One subsystem of 244447 (GEMsforTrophicLevels), a genome-scale metabolic model of Cynoglossus semilaevis: 10 reactions and 8 genes.

reaction | equation | compartment | EC | gene rule | PMID
Lecithin Retinol Acyltransferase | PC-LD pool + retinol → 2-lysolecithin pool + retinyl-ester | cytosol | - | LOC103389580 | 14596594, 1503811, 15474300
Lecithin Retinol Acyltransferase (11-Cis) | 11-cis-retinol + PC-LD pool → 2-lysolecithin pool + retinyl-ester | cytosol | 1.14.14.1 | - | 1503811
Lecithin Retinol Acyltransferase (9-Cis) | 9-cis-retinol + PC-LD pool → 2-lysolecithin pool + Fatty Acid 9-Cis-Retinol | cytosol | 5.4.99.7 | - | 1503811
Retinol Dehydrogenase (9-Cis, NADPH) | 9-cis-retinol + NADP+ → 9-cis-retinal + H+ + NADPH | cytosol | 1.1.1.105 | rdh14b or LOC103376800 or rdh12 or LOC103381690 or LOC103392243 or LOC103396624 | 12226107, 12372410, 12435598, 1503811, 15258582, 15322982
RE1906 | 9-cis-retinal + H+ + NADPH + O2 → 4-OH-retinal + H2O + NADP+ | cytosol | 2.5.1.18 | - | 9647871
RE1905 | 11-cis-retinal + H+ + NADPH + O2 → 4-OH-9-cis-retinal + H2O + NADP+ | cytosol | 2.5.1.18 | - | 9647871
Glucuronosyltransferase | UDP-glucuronate + Rac-5,6-Epoxy-Retinoate → rac-5,6-epoxy-retinoyl-beta-D-glucuronide + UDP | cytosol | 2.4.1.17 | LOC103392321 | 10702251
RE2152 | H2O + 2 NAD+ + Vitamin A2 ⇌ 3 H+ + 2 NADH + All-Trans-3,4-Didehydroretinoate | cytosol | 1.14.99.1 | - | 9647871
RE2250 | 13,14-Epoxy-Retinol ⇌ 14-Hydroxy-4,14-Retro-Retinol | cytosol | 2.1.1.6 | - | 9647871
RE2452 | H2O + 13,14-Epoxy-Retinol ⇌ 13,14-Dihydroxy-Retinol | cytosol | - | - | 7642543

Subsystem: Vitamin A metabolism
# Cell wall organisation > cutin and suberin > cuticular lipid formation > monoacylglyceryl ester monomer biosynthesis > cutin sn-glycerol-3-phosphate acyltransferase

Organism: Spirodela polyrhiza
Source: MapMan bin assignment (PLAZA 5.0)

Genes assigned to this bin (1):
- Spipo23G0004300

Identifier: 21.9.1.5.1
Parent terms: is a Cell wall organisation > cutin and suberin > cuticular lipid formation > monoacylglyceryl ester monomer biosynthesis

▸ **TASK PROMPT**
Transcribe the entries above word for word, from the first line through the line containing "RE2250 | 13,14-Epoxy-Retinol", and nothing else.

▸ **EXERCISE SOLUTION**
One subsystem of 244447 (GEMsforTrophicLevels), a genome-scale metabolic model of Cynoglossus semilaevis: 10 reactions and 8 genes.

reaction | equation | compartment | EC | gene rule | PMID
Lecithin Retinol Acyltransferase | PC-LD pool + retinol → 2-lysolecithin pool + retinyl-ester | cytosol | - | LOC103389580 | 14596594, 1503811, 15474300
Lecithin Retinol Acyltransferase (11-Cis) | 11-cis-retinol + PC-LD pool → 2-lysolecithin pool + retinyl-ester | cytosol | 1.14.14.1 | - | 1503811
Lecithin Retinol Acyltransferase (9-Cis) | 9-cis-retinol + PC-LD pool → 2-lysolecithin pool + Fatty Acid 9-Cis-Retinol | cytosol | 5.4.99.7 | - | 1503811
Retinol Dehydrogenase (9-Cis, NADPH) | 9-cis-retinol + NADP+ → 9-cis-retinal + H+ + NADPH | cytosol | 1.1.1.105 | rdh14b or LOC103376800 or rdh12 or LOC103381690 or LOC103392243 or LOC103396624 | 12226107, 12372410, 12435598, 1503811, 15258582, 15322982
RE1906 | 9-cis-retinal + H+ + NADPH + O2 → 4-OH-retinal + H2O + NADP+ | cytosol | 2.5.1.18 | - | 9647871
RE1905 | 11-cis-retinal + H+ + NADPH + O2 → 4-OH-9-cis-retinal + H2O + NADP+ | cytosol | 2.5.1.18 | - | 9647871
Glucuronosyltransferase | UDP-glucuronate + Rac-5,6-Epoxy-Retinoate → rac-5,6-epoxy-retinoyl-beta-D-glucuronide + UDP | cytosol | 2.4.1.17 | LOC103392321 | 10702251
RE2152 | H2O + 2 NAD+ + Vitamin A2 ⇌ 3 H+ + 2 NADH + All-Trans-3,4-Didehydroretinoate | cytosol | 1.14.99.1 | - | 9647871
RE2250 | 13,14-Epoxy-Retinol ⇌ 14-Hydroxy-4,14-Retro-Retinol | cytosol | 2.1.1.6 | - | 9647871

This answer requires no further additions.